All seminars are held at the Department of Automatic Control, in the seminar room M:2112B on the second floor in the M-building, unless stated otherwise.

 

Msc, Stanislaw Swirski, Ivar Källander: Graph Attention Network-Based Monitoring of Complex Operational Systems

Seminarium

From: 2024-06-10 13:00 to 14:00
Place: Seminar Room M 3170-73 at Dept. of Automatic Control, LTH
Contact: johan [dot] eker [at] control [dot] lth [dot] se


Date & Time: June 10th, 13:00-14:00
Location: Seminar Room M 3170-73 at Dept. of Automatic Control, LTH
Author: Stanislaw Swirski, Ivar Källander
Title: Graph Attention Network-Based Monitoring of Complex Operational Systems
Supervisor: Johan Eker, LTH,  Mikael Lindberg
Examiner: Karl-Erik Årzén, LTH

Abstract: Operational systems, such as industrial automation, autonomous vehicles, and larger air/sea/landcrafts, often contain a large number of heavily connected systems with real-time requirements for their functionality. For such systems, detecting and responding to anomalies is both challenging and crucial. Until recently, such anomalies were monitored using heuristic methods, or even humans monitoring the systems. Such approaches often fail to detect anomalies accurately due to the complexity of the systems. A continuous development of the systems also poses a significant challenge, as the current anomaly detectors have to be updated, and staff trained. Geometrical deep learning is a well known tool used for anomaly detection in applications where the data can be represented as a graph. However, to our knowledge it is yet to effectively be used for complex operational systems, currently only being used for simpler cases such as fraud detection.

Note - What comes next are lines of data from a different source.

A KEGG organism pathway
Organism: Jeongeupia sp. USM3 (Prokaryotes > Bacteria > Betaproteobacteria > Jeongeupia)

Reaction sequence 1:
Step 1: D-Glyceraldehyde 3-phosphate + Pyruvate <=> 1-Deoxy-D-xylulose 5-phosphate. Pyruvate + D-Glyceraldehyde 3-phosphate <=> 1-Deoxy-D-xylulose 5-phosphate + CO2 (R05636, EC 2.2.1.7). Catalysed by 1-deoxy-D-xylulose-5-phosphate synthase: BJP62_16545.
Step 2: 1-Deoxy-D-xylulose 5-phosphate => 2-C-Methyl-D-erythritol 4-phosphate. 2-C-Methyl-D-erythritol 4-phosphate + NADP+ <=> 1-Deoxy-D-xylulose 5-phosphate + NADPH + H+ (R05688, EC 1.1.1.267). Catalysed by 1-deoxy-D-xylulose-5-phosphate reductoisomerase: BJP62_02820.
Step 3: 2-C-Methyl-D-erythritol 4-phosphate => 4-(Cytidine 5'-diphospho)-2-C-methyl-D-erythritol. 2-C-Methyl-D-erythritol 4-phosphate + CTP <=> 4-(Cytidine 5'-diphospho)-2-C-methyl-D-erythritol + Diphosphate (R05633, EC 2.7.7.60). Catalysed by 2-C-methyl-D-erythritol 4-phosphate cytidylyltransferase: BJP62_07700.
Step 4: 4-(Cytidine 5'-diphospho)-2-C-methyl-D-erythritol => 2-Phospho-4-(cytidine 5'-diphospho)-2-C-methyl-D-erythritol. 4-(Cytidine 5'-diphospho)-2-C-methyl-D-erythritol + ATP <=> 2-Phospho-4-(cytidine 5'-diphospho)-2-C-methyl-D-erythritol + ADP (R05634, EC 2.7.1.148). Catalysed by 4-diphosphocytidyl-2-C-methyl-D-erythritol kinase: BJP62_12635.
Step 5: 2-Phospho-4-(cytidine 5'-diphospho)-2-C-methyl-D-erythritol => 2-C-Methyl-D-erythritol 2,4-cyclodiphosphate. 2-Phospho-4-(cytidine 5'-diphospho)-2-C-methyl-D-erythritol <=> 2-C-Methyl-D-erythritol 2,4-cyclodiphosphate + CMP (R05637, EC 4.6.1.12). Catalysed by 2-C-methyl-D-erythritol 2,4-cyclodiphosphate synthase: BJP62_07685.
Step 6: 2-C-Methyl-D-erythritol 2,4-cyclodiphosphate => 1-Hydroxy-2-methyl-2-butenyl 4-diphosphate. 2-C-Methyl-D-erythritol 2,4-cyclodiphosphate + 2 Reduced ferredoxin <=> 1-Hydroxy-2-methyl-2-butenyl 4-diphosphate + H2O + 2 Oxidized ferredoxin (R08689, EC 1.17.7.1). Catalysed by (E)-4-hydroxy-3-methylbut-2-enyl-diphosphate synthase: BJP62_03375. Alternatively: 1-Hydroxy-2-methyl-2-butenyl 4-diphosphate + H2O + Oxidized flavodoxin <=> 2-C-Methyl-D-erythritol 2,4-cyclodiphosphate + Reduced flavodoxin (R10859, EC 1.17.7.3). Catalysed by (E)-4-hydroxy-3-methylbut-2-enyl-diphosphate synthase: BJP62_03375.
Step 7: 1-Hydroxy-2-methyl-2-butenyl 4-diphosphate => Isopentenyl diphosphate. 1-Hydroxy-2-methyl-2-butenyl 4-diphosphate + 2 Reduced ferredoxin + 2 H+ <=> Isopentenyl diphosphate + 2 Oxidized ferredoxin + H2O (R05884, EC 1.17.7.4). Catalysed by 4-hydroxy-3-methylbut-2-en-1-yl diphosphate reductase: BJP62_02290.
Step 8: Isopentenyl diphosphate <=> Dimethylallyl diphosphate. Reaction R01123. No gene of this genome is placed on this step.

Reaction sequence 2:
Step 1: Dimethylallyl diphosphate + Isopentenyl diphosphate => Geranyl diphosphate. Dimethylallyl diphosphate + Isopentenyl diphosphate <=> Diphosphate + Geranyl diphosphate (R01658, EC 2.5.1.1). Catalysed by farnesyl diphosphate synthase: BJP62_16540.
Step 2: Geranyl diphosphate + Isopentenyl diphosphate => trans,trans-Farnesyl diphosphate. Geranyl diphosphate + Isopentenyl diphosphate <=> Diphosphate + trans,trans-Farnesyl diphosphate (R02003, EC 2.5.1.10). Catalysed by farnesyl diphosphate synthase: BJP62_16540.
Step 3: trans,trans-Farnesyl diphosphate + Isopentenyl diphosphate => Geranylgeranyl diphosphate. Reaction R02061. No gene of this genome is placed on this step.

Further reactions:
- Acetyl-CoA <=> Acetoacetyl-CoA. 2 Acetyl-CoA <=> CoA + Acetoacetyl-CoA (R00238, EC 2.3.1.9). Catalysed by acetyl-CoA C-acetyltransferase: BJP62_03585.
- trans-Anhydromevalonate 5-phosphate => Isopentenyl phosphate. trans-Anhydromevalonate 5-phosphate <=> Isopentenyl phosphate + CO2 (R12895, EC 4.1.1.126). Catalysed by flavin prenyltransferase: BJP62_13185.
- 1-Hydroxy-2-methyl-2-butenyl 4-diphosphate => Dimethylallyl diphosphate. Dimethylallyl diphosphate + 2 Oxidized ferredoxin + H2O <=> 1-Hydroxy-2-methyl-2-butenyl 4-diphosphate + 2 Reduced ferredoxin + 2 H+ (R08210, EC 1.17.7.4). Catalysed by 4-hydroxy-3-methylbut-2-en-1-yl diphosphate reductase: BJP62_02290.
- trans,trans-Farnesyl diphosphate => di-trans,poly-cis-Undecaprenyl diphosphate. trans,trans-Farnesyl diphosphate + 8 Isopentenyl diphosphate <=> di-trans,poly-cis-Undecaprenyl diphosphate + 8 Diphosphate (R06447, EC 2.5.1.31). Catalysed by undecaprenyl diphosphate synthase: BJP62_02830.
- trans,trans-Farnesyl diphosphate => all-trans-Octaprenyl diphosphate. trans,trans-Farnesyl diphosphate + 5 Isopentenyl diphosphate <=> all-trans-Octaprenyl diphosphate + 5 Diphosphate (R09248, EC 2.5.1.90). Catalysed by octaprenyl-diphosphate synthase: BJP62_09495.
- S-Farnesyl protein => Protein C-terminal S-farnesyl-L-cysteine. S-Farnesyl protein + H2O <=> Protein C-terminal S-farnesyl-L-cysteine + Peptide (R09845, EC 3.4.24.84). Catalysed by STE24 endopeptidase: BJP62_03160.

Compounds on the map:
Pyruvate; Acetyl-CoA; D-Glyceraldehyde 3-phosphate; Isopentenyl diphosphate; Dimethylallyl diphosphate; Acetoacetyl-CoA; Geranyl diphosphate; Geranylgeranyl diphosphate; (S)-3-Hydroxy-3-methylglutaryl-CoA; (R)-Mevalonate; trans,trans-Farnesyl diphosphate; (R)-5-Phosphomevalonate; (2E,6E)-Farnesol; (R)-5-Diphosphomevalonate; all-trans-Hexaprenyl diphosphate; cis-1,4-Polyisoprene; 2-trans,6-trans-Farnesal; all-trans-Nonaprenyl diphosphate; all-trans-Octaprenyl diphosphate; all-trans-Heptaprenyl diphosphate; Protein C-terminal S-farnesyl-L-cysteine; di-trans,poly-cis-Undecaprenyl diphosphate; Protein C-terminal S-farnesyl-L-cysteine methyl ester; Phytyl diphosphate; ditrans,polycis-Polyprenyl diphosphate; Polyprenol; 2-C-Methyl-D-erythritol 4-phosphate; 4-(Cytidine 5'-diphospho)-2-C-methyl-D-erythritol; 2-Phospho-4-(cytidine 5'-diphospho)-2-C-methyl-D-erythritol; 1-Deoxy-D-xylulose 5-phosphate; 2-C-Methyl-D-erythritol 2,4-cyclodiphosphate; 1-Hydroxy-2-methyl-2-butenyl 4-diphosphate; Isoprene; 2-cis,6-trans-Farnesyl diphosphate; all-trans-Decaprenyl diphosphate; trans,octacis-Decaprenyl diphosphate; Farnesylcysteine; 2-cis,6-cis-Farnesyl diphosphate; tritrans,heptacis-Undecaprenyl diphosphate; trans,polycis-Polyprenyl diphosphate; S-Farnesyl protein; trans,trans-Farnesyl phosphate; Isopentenyl phosphate; (R)-Mevalonate 3-phosphate; (R)-Mevalonate 3,5-bisphosphate; trans-Anhydromevalonate 5-phosphate

The pathway described above: Terpenoid backbone biosynthesis - Jeongeupia sp. USM3
KEGG pathway jeu00900
Class: Metabolism > Metabolism of terpenoids and polyketides

Terpenoids, also known as isoprenoids, are a large class of natural products consisting of isoprene (C5) units. There are two biosynthetic pathways, the mevalonate pathway and the non-mevalonate pathway or the MEP/DOXP pathway, for the terpenoid building blocks: isopentenyl diphosphate (IPP) and dimethylallyl diphosphate (DMAPP). The action of prenyltransferases then generates higher-order building blocks: geranyl diphosphate (GPP), farsenyl diphosphate (FPP), and geranylgeranyl diphosphate (GGPP), which are the precursors of monoterpenoids (C10), sesquiterpenoids (C15), and diterpenoids (C20), respectively. Condensation of these building blocks gives rise to the precursors of sterols (C30) and carotenoids (C40). The MEP/DOXP pathway is absent in higher animals and fungi, but in green plants the MEP/DOXP and mevalonate pathways co-exist in separate cellular compartments. The MEP/DOXP pathway, operating in the plastids, is responsible for the formation of essential oil monoterpenes and linalyl acetate, some sesquiterpenes, diterpenes, and carotenoids and phytol. The mevalonate pathway, operating in the cytosol, gives rise to triterpenes, sterols, and most sesquiterpenes.

Related pathways:
- Glycolysis / Gluconeogenesis; Ubiquinone and other terpenoid-quinone biosynthesis; Cysteine and methionine metabolism; Carotenoid biosynthesis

Recently, a new architecture named Graph Attention Networks (GAT) has been studied as an anomaly detection method. Its ability to incorporate information in large networks makes it potentially useful for complex operational systems. In this thesis we evaluate different machine learning based methods for anomaly detection, trained on data from real operational systems, focusing on submarines. The methods evaluated include GCNs, GATs and Autoencoders. We also evaluate which data preprocessing methods that are best suited for our case. The results of this thesis provide a basis for further research and show that GATs could be successfully implemented as anomaly detectors for complex operational systems.